Investing with a First Million at Age 30 (Amateur Investor)
A hypothetical scenario is presented: if one were 30 years old with their first million, not a full-time investor, and could cover expenses for 18 months, how would they invest it?
- Low-Cost Index Fund Recommendation: The primary recommendation is to invest "all in a very low-cost index fund."
- Reliable and Low-Cost Provider: Vanguard is mentioned as an example of a reliable provider with low costs.
- Acknowledging Amateur Status: The key is to "recognize the fact that I'm an amateur investor."
- Outperformance Potential: The index fund is expected to "outperform to a degree bonds under current conditions over a long period of time."
- "Forget It and Go Back to Work": The strategy is to invest and then disengage, returning to one's primary occupation.
- Critique of Professional Investors: Charlie Munger elaborates on the challenges of professional investing, stating that there are "a great horde of professionals taking CRA's profits out of the system." He argues that most professionals are not "screamingly successful" and that many charge fees or commissions that detract from returns.

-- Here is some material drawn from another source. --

Rsa1.0_00222.1_g00004.1, Rsa1.0_00224.1_g00010.1, Rsa1.0_00224.1_g00011.1, Rsa1.0_00227.1_g00011.1, Rsa1.0_00237.1_g00034.1, Rsa1.0_00237.1_g00039.1, Rsa1.0_00240.1_g00012.1, Rsa1.0_00240.1_g00016.1, Rsa1.0_00240.1_g00022.1, Rsa1.0_00243.1_g00007.1, Rsa1.0_00245.1_g00017.1, Rsa1.0_00246.1_g00019.1, Rsa1.0_00247.1_g00001.1, Rsa1.0_00253.1_g00015.1, Rsa1.0_00268.1_g00012.1, Rsa1.0_00269.1_g00013.1, Rsa1.0_00269.1_g00033.1, Rsa1.0_00273.1_g00013.1, Rsa1.0_00273.1_g00022.1, Rsa1.0_00280.1_g00028.1, Rsa1.0_00282.1_g00018.1, Rsa1.0_00291.1_g00012.1, Rsa1.0_00293.1_g00011.1, Rsa1.0_00296.1_g00005.1, Rsa1.0_00301.1_g00048.1,
Rsa1.0_00302.1_g00018.1, Rsa1.0_00322.1_g00014.1, Rsa1.0_00323.1_g00007.1, Rsa1.0_00325.1_g00013.1, Rsa1.0_00328.1_g00007.1, Rsa1.0_00332.1_g00014.1, Rsa1.0_00332.1_g00015.1, Rsa1.0_00339.1_g00037.1, Rsa1.0_00340.1_g00023.1, Rsa1.0_00341.1_g00024.1, Rsa1.0_00341.1_g00047.1, Rsa1.0_00345.1_g00003.1, Rsa1.0_00345.1_g00004.1, Rsa1.0_00346.1_g00010.1, Rsa1.0_00347.1_g00004.1, Rsa1.0_00347.1_g00012.1, Rsa1.0_00360.1_g00016.1, Rsa1.0_00361.1_g00006.1, Rsa1.0_00363.1_g00007.1, Rsa1.0_00365.1_g00015.1, Rsa1.0_00366.1_g00006.1, Rsa1.0_00373.1_g00008.1, Rsa1.0_00373.1_g00009.1, Rsa1.0_00374.1_g00021.1, Rsa1.0_00383.1_g00036.1,
Rsa1.0_00388.1_g00006.1, Rsa1.0_00404.1_g00005.1, Rsa1.0_00410.1_g00008.1, Rsa1.0_00413.1_g00013.1, Rsa1.0_00414.1_g00022.1, Rsa1.0_00416.1_g00001.1, Rsa1.0_00423.1_g00020.1, Rsa1.0_00426.1_g00006.1, Rsa1.0_00426.1_g00017.1, Rsa1.0_00450.1_g00014.1, Rsa1.0_00451.1_g00010.1, Rsa1.0_00451.1_g00045.1, Rsa1.0_00457.1_g00036.1, Rsa1.0_00457.1_g00037.1, Rsa1.0_00460.1_g00018.1, Rsa1.0_00470.1_g00014.1, Rsa1.0_00470.1_g00015.1, Rsa1.0_00471.1_g00003.1, Rsa1.0_00471.1_g00018.1, Rsa1.0_00476.1_g00007.1, Rsa1.0_00482.1_g00007.1, Rsa1.0_00482.1_g00012.1, Rsa1.0_00487.1_g00010.1, Rsa1.0_00490.1_g00003.1, Rsa1.0_00491.1_g00010.1,
Rsa1.0_00491.1_g00011.1, Rsa1.0_00500.1_g00017.1, Rsa1.0_00502.1_g00017.1, Rsa1.0_00502.1_g00020.1, Rsa1.0_00503.1_g00015.1, Rsa1.0_00505.1_g00011.1, Rsa1.0_00507.1_g00013.1, Rsa1.0_00512.1_g00016.1, Rsa1.0_00514.1_g00001.1, Rsa1.0_00521.1_g00008.1, Rsa1.0_00522.1_g00013.1, Rsa1.0_00551.1_g00015.1, Rsa1.0_00551.1_g00016.1, Rsa1.0_00562.1_g00007.1, Rsa1.0_00569.1_g00003.1, Rsa1.0_00577.1_g00017.1, Rsa1.0_00577.1_g00024.1, Rsa1.0_00577.1_g00025.1, Rsa1.0_00582.1_g00003.1, Rsa1.0_00583.1_g00016.1, Rsa1.0_00585.1_g00009.1, Rsa1.0_00589.1_g00018.1, Rsa1.0_00593.1_g00018.1, Rsa1.0_00596.1_g00009.1, Rsa1.0_00600.1_g00007.1,
Rsa1.0_00604.1_g00019.1, Rsa1.0_00608.1_g00016.1, Rsa1.0_00610.1_g00007.1, Rsa1.0_00611.1_g00014.1, Rsa1.0_00616.1_g00010.1, Rsa1.0_00616.1_g00011.1, Rsa1.0_00619.1_g00003.1, Rsa1.0_00623.1_g00012.1, Rsa1.0_00623.1_g00018.1, Rsa1.0_00625.1_g00008.1, Rsa1.0_00626.1_g00003.1, Rsa1.0_00630.1_g00004.1, Rsa1.0_00632.1_g00004.1, Rsa1.0_00632.1_g00015.1, Rsa1.0_00641.1_g00004.1, Rsa1.0_00642.1_g00013.1, Rsa1.0_00646.1_g00007.1, Rsa1.0_00647.1_g00006.1, Rsa1.0_00648.1_g00008.1, Rsa1.0_00651.1_g00025.1, Rsa1.0_00663.1_g00010.1, Rsa1.0_00663.1_g00011.1, Rsa1.0_00664.1_g00011.1, Rsa1.0_00671.1_g00014.1, Rsa1.0_00674.1_g00006.1,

- Compromise for Amateurs: For those without the prospect of being a "very skilled professional investor," a simple approach like an index fund is the sensible compromise.
- Lack of Incentive for Index Fund Advice: The reason one doesn't hear this advice often is that "nobody gets paid to give you that advice." Salespeople are incentivized to promote products with higher fees.

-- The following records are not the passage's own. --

4-aminobutanoate degradation in Todus mexicanus

Class: Amino-acid degradation. Proteins placed by automatic annotation (unreviewed entries).

Member: succinate-semialdehyde dehydrogenase (NAD(+)) (EC 1.2.1.24); succinate-semialdehyde dehydrogenase [NAD(P)(+)] (EC 1.2.1.16). Genes: Aldh5a1 (TODMEX_R02731, A0A851D745)
  succinate semialdehyde + NAD(+) + H2O = succinate + NADH + 2 H(+) [RHEA:13217]
4-aminobutanoate degradation in Gossypium darwinii

Class: Amino-acid degradation. Proteins placed by automatic annotation (unreviewed entries).

Member: succinate-semialdehyde dehydrogenase (NAD(+)) (EC 1.2.1.24); succinate-semialdehyde dehydrogenase [NAD(P)(+)] (EC 1.2.1.16). Genes: ES288_D01G114400v1 (A0A5D2DNX2), ES288_A01G110700v1 (A0A5D2HKQ0)
  succinate semialdehyde + NAD(+) + H2O = succinate + NADH + 2 H(+) [RHEA:13217]
Organism: Erigeron canadensis
Source: MapMan bin assignment (PLAZA 5.0)

Genes assigned to this bin (1):
- ECA248G3947

MapMan bin: Protein biosynthesis > translation initiation > Pre-Initiation Complex (PIC) module > eIF2 Met-tRNA binding factor activity > eIF2 Met-tRNA binding factor complex > component eIF2-gamma
Identifier: 17.4.1.2.1.3
Parent terms: is a Protein biosynthesis > translation initiation > Pre-Initiation Complex (PIC) module > eIF2 Met-tRNA binding factor activity > eIF2 Met-tRNA binding factor complex
# Biosynthesis of various plant secondary metabolites - Acinetobacter corruptisaponis
KEGG pathway acot00999
Organism: Acinetobacter corruptisaponis (Prokaryotes > Bacteria > other Gammaproteobacteria > Acinetobacter)
Only part of this genome's gene assignments is listed here.
Class: Metabolism > Biosynthesis of other secondary metabolites

Reactions:
L-Methionine => S-Adenosyl-L-methionine. Orthophosphate + Diphosphate + S-Adenosyl-L-methionine <=> ATP + L-Methionine + H2O (R00177, EC 2.5.1.6). Catalysed by S-adenosylmethionine synthetase: metK (QLH32_02585).
3-Dehydroshikimate => 3,5-Dehydroshikimate. 3-Dehydroshikimate + NADP+ <=> 3,5-Dehydroshikimate + NADPH + H+ (R12885, EC 1.1.1.25). Catalysed by shikimate dehydrogenase: aroE (QLH32_12895).
- H+ + Malonyl-[acyl-carrier protein] + Octanoyl-ACP (n-C8:0ACP) -> 3-Oxodecanoyl-[acyl-carrier protein] + Acyl carrier protein + CO2 in the cytosol. 3-oxoacyl-[acyl-carrier-protein] synthase (n-C10:0) (EC 2.3.1.86), encoded by WP_071677363.1.
- 3-Oxodecanoyl-[acyl-carrier protein] + H+ + NADPH <-> (R)-3-Hydroxydecanoyl-[acyl-carrier protein] + NADP+ in the cytosol. 3-oxoacyl-[acyl-carrier-protein] reductase (n-C10:0) (EC 2.3.1.86), encoded by WP_028492833.1 or WP_071677197.1 or WP_071677361.1 or WP_071677499.1 or WP_071678196.1.
- (R)-3-Hydroxydecanoyl-[acyl-carrier protein] -> H2O + Trans-Dec-2-enoyl-[acyl-carrier protein] in the cytosol. 3-hydroxyacyl-[acyl-carrier-protein] dehydratase (n-C10:0) (EC 4.2.1.59), encoded by WP_071676714.1.
- H+ + NADH + Trans-Dec-2-enoyl-[acyl-carrier protein] -> Decanoyl-ACP (n-C10:0ACP) + NAD+ in the cytosol. Enoyl-[acyl-carrier-protein] reductase (NADH) (n-C10:0) (EC 2.3.1.-), encoded by WP_071676876.1.
- Decanoyl-ACP (n-C10:0ACP) + H+ + Malonyl-[acyl-carrier protein] -> 3-Oxododecanoyl-[acyl-carrier protein] + Acyl carrier protein + CO2 in the cytosol. 3-oxoacyl-[acyl-carrier-protein] synthase (n-C12:0) (EC 2.3.1.86), encoded by WP_071677363.1.
- 3-Oxododecanoyl-[acyl-carrier protein] + H+ + NADPH <-> (R)-3-Hydroxydodecanoyl-[acyl-carrier protein] + NADP+ in the cytosol. 3-oxoacyl-[acyl-carrier-protein] reductase (n-C12:0) (EC 2.3.1.86), encoded by WP_028492833.1 or WP_071677197.1 or WP_071677361.1 or WP_071677499.1 or WP_071678196.1.
- (R)-3-Hydroxydodecanoyl-[acyl-carrier protein] -> H2O + Trans-Dodec-2-enoyl-[acyl-carrier protein] in the cytosol. 3-hydroxyacyl-[acyl-carrier-protein] dehydratase (n-C12:0) (EC 4.2.1.59), encoded by WP_071676714.1.
- H+ + NADH + Trans-Dodec-2-enoyl-[acyl-carrier protein] -> Dodecanoyl-ACP (n-C12:0ACP) + NAD+ in the cytosol. Enoyl-[acyl-carrier-protein] reductase (NADH) (n-C12:0) (EC 2.3.1.-), encoded by WP_071676876.1.
- Dodecanoyl-ACP (n-C12:0ACP) + H+ + Malonyl-[acyl-carrier protein] -> 3-Oxotetradecanoyl-[acyl-carrier protein] + Acyl carrier protein + CO2 in the cytosol. 3-oxoacyl-[acyl-carrier-protein] synthase (n-C14:0) (EC 2.3.1.86), encoded by WP_071677363.1.
- 3-Oxotetradecanoyl-[acyl-carrier protein] + H+ + NADPH <-> (R)-3-Hydroxytetradecanoyl-[acyl-carrier protein] + NADP+ in the cytosol. 3-oxoacyl-[acyl-carrier-protein] reductase (n-C14:0) (EC 2.3.1.86), encoded by WP_028492833.1 or WP_071677197.1 or WP_071677361.1 or WP_071677499.1 or WP_071678196.1.
- (R)-3-Hydroxytetradecanoyl-[acyl-carrier protein] -> H2O + Trans-Tetradec-2-enoyl-[acyl-carrier protein] in the cytosol. 3-hydroxyacyl-[acyl-carrier-protein] dehydratase (n-C14:0) (EC 4.2.1.59), encoded by WP_071676714.1.
- H+ + NADH + Trans-Tetradec-2-enoyl-[acyl-carrier protein] -> Myristoyl-ACP (n-C14:0ACP) + NAD+ in the cytosol. Enoyl-[acyl-carrier-protein] reductase (NADH) (n-C14:0) (EC 2.3.1.-), encoded by WP_071676876.1.
- H+ + Malonyl-[acyl-carrier protein] + Myristoyl-ACP (n-C14:0ACP) -> 3-Oxohexadecanoyl-[acyl-carrier protein] + Acyl carrier protein + CO2 in the cytosol. 3-oxoacyl-[acyl-carrier-protein] synthase (n-C16:0) (EC 2.3.1.86), encoded by WP_071677363.1.
- 3-Oxohexadecanoyl-[acyl-carrier protein] + H+ + NADPH <-> R-3-hydroxypalmitoyl-[acyl-carrier protein] + NADP+ in the cytosol. 3-oxoacyl-[acyl-carrier-protein] reductase (n-C16:0) (EC 2.3.1.86), encoded by WP_028492833.1 or WP_071677197.1 or WP_071677361.1 or WP_071677499.1 or WP_071678196.1.
- R-3-hydroxypalmitoyl-[acyl-carrier protein] -> H2O + Trans-Hexadec-2-enoyl-[acyl-carrier protein] in the cytosol. 3-hydroxyacyl-[acyl-carrier-protein] dehydratase (n-C16:0) (EC 4.2.1.59), encoded by WP_071676714.1.
- H+ + NADH + Trans-Hexadec-2-enoyl-[acyl-carrier protein] -> NAD+ + Palmitoyl-ACP (n-C16:0ACP) in the cytosol. Enoyl-[acyl-carrier-protein] reductase (NADH) (n-C16:0) (EC 1.3.1.9), encoded by WP_071676876.1.
- H+ + Malonyl-[acyl-carrier protein] + Palmitoyl-ACP (n-C16:0ACP) -> 3-Oxooctadecanoyl-[acyl-carrier protein] + Acyl carrier protein + CO2 in the cytosol. 3-oxoacyl-[acyl-carrier-protein] synthase (n-C18:0) (EC 2.3.1.41), encoded by WP_071677363.1.
- 3-Oxooctadecanoyl-[acyl-carrier protein] + H+ + NADPH <-> (R)-3-Hydroxyoctadecanoyl-[acyl-carrier protein] + NADP+ in the cytosol. 3-oxoacyl-[acyl-carrier-protein] reductase (n-C18:0) (EC 1.1.1.100), encoded by WP_028492833.1 or WP_071677197.1 or WP_071677361.1 or WP_071677499.1 or WP_071678196.1.
- (R)-3-Hydroxyoctadecanoyl-[acyl-carrier protein] -> H2O + Trans-octadec-2-enoyl-[acyl-carrier protein] in the cytosol. 3-hydroxyacyl-[acyl-carrier-protein] dehydratase (n-C18:0) (EC 4.2.1.61), encoded by WP_071676714.1.
- H+ + NADH + Trans-octadec-2-enoyl-[acyl-carrier protein] -> NAD+ + Octadecanoyl-ACP (n-C18:0ACP) in the cytosol. Enoyl-[acyl-carrier-protein] reductase (NADH) (n-C18:0) (EC 1.3.1.9), encoded by WP_071676876.1.
- H+ + NADPH + Trans-octadec-2-enoyl-[acyl-carrier protein] -> NADP+ + Octadecanoyl-ACP (n-C18:0ACP) in the cytosol. Enoyl-[acyl-carrier-protein] reductase (NADPH) (n-C18:0) (EC 1.3.1.10), encoded by WP_071676876.1.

- Realistic Expectations: The speaker suggests that a "perfectly decent return over a 30 or 40 year period" can be achieved with this simple strategy, and one shouldn't expect more when they "don't bring anything to the party."
- Caution on Stockbrokers: A final warning is issued: "Do not judge stock brokers generally by the ones you meet at this meeting. We attract some of the most honorable intelligent stock brokers in the world. They are not representative of the class."
Conclusion
The discussion highlights that investing with small sums necessitates a focus on identifying mispriced opportunities in smaller stocks or specialized bonds, rather than broad market plays. For aspiring entrepreneurs, the path to scaling a business is presented as a long-term, consistent effort, not a quick fix, and the inherent challenges of business longevity are acknowledged. For the amateur investor with a significant sum, the most prudent approach is a low-cost index fund, recognizing one's limitations and avoiding the pitfalls of high-fee professional management. The overarching theme is the importance of patience, consistency, realistic expectations, and a deep understanding of one's own capabilities and the nature of the investment or business landscape.